The article continues:
Ducich said Americans overwhelmingly agree that college is a good investment. This year, eight out of 10 families said they were willing to stretch financially to pay for college.
"They are very resilient and clever and determined to make college work," Ducich said. "We can have a lot of policy debates in Washington, but families are finding ways."
While college remains a priority for many Americans, many jobs that do not require a four year degree are left unfilled. Reason TV spoke with Mike Rowe last year about the high cost of college, and how he believes it's not worth it for everybody. "Dirty Jobs' Mike Rowe on the High Cost of College," produced by Nick Gillespie and Meredith Bragg. About 40 minutes.

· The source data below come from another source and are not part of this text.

Relations of Homo sapiens DCAF8L2 in curated interaction databases, through Pathway Commons

DCAF8L2 interacts with ACAD11 (BioGRID) [PMID 33961781]; BARD1 (BioGRID) [PMID 35487060]; BCLAF1 (BioGRID) [PMID 35487060]; CCT6A (BioGRID) [PMID 33961781]; CCT7 (BioGRID) [PMID 33961781]; CUL4A (BioGRID) [PMID 33961781, 35487060]; CUL4B (BioGRID) [PMID 33961781, 35487060]; DDB1 (BioGRID) [PMID 33961781, 35487060]; KCNN4 (BioGRID) [PMID 33961781]; KIF11 (BioGRID) [PMID 35487060]; MICU1 (BioGRID) [PMID 33961781]; MTPAP (BioGRID) [PMID 33961781]; MYBBP1A (BioGRID) [PMID 35487060]; MYO5B (BioGRID) [PMID 33961781]; NOP14 (BioGRID) [PMID 35487060]; NUMA1 (BioGRID) [PMID 35487060]; P3H3 (BioGRID) [PMID 33961781]; POLR3D (BioGRID) [PMID 33961781]; RRP1B (BioGRID) [PMID 35487060]; TBP (BioGRID) [PMID 33961781]; TCP1 (BioGRID) [PMID 33961781]; TRPC4AP (BioGRID) [PMID 33961781]; TSPYL4 (BioGRID) [PMID 33961781]; VASP (IntAct/BioGRID) [PMID 30021884].
Set: abnormal erythroid progenitor cell morphology
Species: Mus musculus (genes given as human orthologs)
Database: Harmonizome dataset MPO Gene-Phenotype Associations
Description: any structural anomaly of a progenitor cell committed to the erythroid lineage (Mammalian Phenotype Ontology, MP_0008801)
Link: http://www.informatics.jax.org/searches/Phat.cgi?id=MP:0008801
Set type: phenotype
Association: gene-phenotype associations from phenotyping studies of knockout mice
Measurement: association by various assays depending on phenotype

Genes (78):
- TP53 (tumor protein p53)
- ERCC1 (ERCC excision repair 1, endonuclease non-catalytic subunit)
- OPRM1 (opioid receptor mu 1)
- FZR1 (fizzy and cell division cycle 20 related 1)
- EPO (erythropoietin)
- PTPN2 (protein tyrosine phosphatase non-receptor type 2)
- SH2B3 (SH2B adaptor protein 3)
- CBFA2T3 (CBFA2/RUNX1 partner transcriptional co-repressor 3)
- MIR144 (microRNA 144)
- DKC1 (dyskerin pseudouridine synthase 1)
- MYB (MYB proto-oncogene, transcription factor)
- SP3 (Sp3 transcription factor)
- IL10 (interleukin 10)
- AHSP (alpha hemoglobin stabilizing protein)
- IL6ST (interleukin 6 cytokine family signal transducer)
- GATA1 (GATA binding protein 1)
- VHL (von Hippel-Lindau tumor suppressor)
- ATP4A (ATPase H+/K+ transporting subunit alpha)
- SLC20A1 (solute carrier family 20 member 1)
- ANK1 (ankyrin 1)
- LHX2 (LIM homeobox 2)
- TET2 (tet methylcytosine dioxygenase 2)
- SP1 (Sp1 transcription factor)
- STEAP3 (STEAP3 metalloreductase)
- SAC3D1 (SAC3 domain containing 1)
- NR3C1 (nuclear receptor subfamily 3 group C member 1)
- SIN3B (SIN3 transcription regulator family member B)
- ARID4A (AT-rich interaction domain 4A)
- MYC (MYC proto-oncogene, bHLH transcription factor)
- IL13RA2 (interleukin 13 receptor subunit alpha 2)
- PICALM (phosphatidylinositol binding clathrin assembly protein)
- PKLR (pyruvate kinase L/R)
- IFNB1 (interferon beta 1)
- KMT2A (lysine methyltransferase 2A)
- RCOR1 (REST corepressor 1)
- DCC (DCC netrin 1 receptor)
- NCOA6 (nuclear receptor coactivator 6)
- SPTA1 (spectrin alpha, erythrocytic 1)
- CEBPA (CCAAT enhancer binding protein alpha)
- SLC4A1 (solute carrier family 4 member 1 (Diego blood group))
- TMPO (thymopoietin)
- IKZF1 (IKAROS family zinc finger 1)
- DCK (deoxycytidine kinase)
- MED30 (mediator complex subunit 30)
- FBXO7 (F-box protein 7)
- SENP1 (SUMO specific peptidase 1)
- EIF2AK2 (eukaryotic translation initiation factor 2 alpha kinase 2)
- NCOR2 (nuclear receptor corepressor 2)
- LYN (LYN proto-oncogene, Src family tyrosine kinase)
- RAPGEF2 (Rap guanine nucleotide exchange factor 2)
- TAL1 (TAL bHLH transcription factor 1, erythroid differentiation factor)
- NCKAP1L (NCK associated protein 1 like)
- PTPN6 (protein tyrosine phosphatase non-receptor type 6)
- EPOR (erythropoietin receptor)
- DYRK3 (dual specificity tyrosine phosphorylation regulated kinase 3)
- KLF13 (KLF transcription factor 13)
- RUNX1 (RUNX family transcription factor 1)
- OSMR (oncostatin M receptor)
- PKNOX1 (PBX/knotted 1 homeobox 1)
- SMAP1 (small ArfGAP 1)
- ZFPM1 (zinc finger protein, FOG family member 1)
- ASXL1 (ASXL transcriptional regulator 1)
- LIF (LIF interleukin 6 family cytokine)
- CHD2 (chromodomain helicase DNA binding protein 2)
- ARID3A (AT-rich interaction domain 3A)
- KAT6A (lysine acetyltransferase 6A)
- CD34 (CD34 molecule)
- LCN2 (lipocalin 2)
- TMOD3 (tropomodulin 3)
- LIG1 (DNA ligase 1)
- GATA2 (GATA binding protein 2)
- BRD1 (bromodomain containing 1)
- KIT (KIT proto-oncogene, receptor tyrosine kinase)
- JAK2 (Janus kinase 2)
- IL2RB (interleukin 2 receptor subunit beta)
- MIR451A (microRNA 451a)
- CCNE1 (cyclin E1)
- TFRC (transferrin receptor)
GO term: lipopolysaccharide immune receptor activity
Species: Macaca mulatta
Database: Gene Ontology annotations
Description: Combining with a lipopolysaccharide and transmitting the signal across the cell membrane to initiate an innate immune response. Lipopolysaccharides (LPS) are major components of the outer membrane of Gram-negative bacteria, making them prime targets for recognition by the immune system.
Identifier: GO:0001875
Synonyms: LPS receptor activity
Parent terms: is a pattern recognition receptor activity
Aspect: molecular function
Evidence codes: IBA biological aspect of ancestor; IEA electronic annotation

Genes annotated directly (5):
- LY96 (lymphocyte antigen 96): enables, IBA; IEA
- TLR1 (toll like receptor 1): contributes to, IEA
- TLR2 (toll like receptor 2): contributes to, IEA
- TLR4 (toll like receptor 4): enables, IBA; IEA
- TLR6 (toll like receptor 6): contributes to, IEA

Genes annotated directly: enables, IEA (4):
CD14, CD180, PTAFR, SCARB1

Original release date was December 13, 2013 and original writeup is below.
"If we are lending money that ostensibly we don't have to kids who have no hope of making it back in order to train them for jobs that clearly don't exist, I might suggest that we've gone around the bend a little bit," says TV personality Mike Rowe, best known as the longtime host of Discovery Channel's Dirty Jobs.
"There is a real disconnect in the way that we educate vis-a-vis the opportunities that are available. You have - right now - about 3 million jobs that can't be filled," he says, talking about openings in traditional trades ranging from construction to welding to plumbing. "Jobs that typically parents' don't sit down with their kids and say, 'Look, if all goes well, this is what you are going to do.'"
Rowe, who once sang for the Baltimore Opera and worked as an on-air pitchman for QVC, worries that traditional K-12 education demonizes blue-collar fields that pay well and are begging for workers while insisting that everyone get a college degree. He stesses that he's "got nothing against college" but believes it's a huge mistake to push everyone in the same direction regardless of interest or ability. Between Mike Rowe Foundation and Profoundly Disconnected, a venture between Rowe and the heavy equipment manufacturer Caterpillar, Rowe is hoping both to help people find new careers and publicize what he calls "the diploma dilemma."
Rowe recently sat down with Reason's Nick Gillespie to discuss his bad experience with a high school guidance counselor (3:20), why he provides scholarships based on work ethic (6:57), the problem with taxpayer-supported college loans (8:40), why America demonizes dirty jobs (11:32), the happiest day of his life (13:14), why following your passion is terrible advice (17:05), why it's so hard to hire good people (21:04), the hidden cost of regulatory compliance (23:16), the problem with Obama's promise to create shovel ready jobs (33:05), efficiency versus effectiveness (34:17), and life after Dirty Jobs (38:24).
Aprrox. 41 minutes. Cameras by Meredith Bragg and Joshua Swain. Edited by Bragg.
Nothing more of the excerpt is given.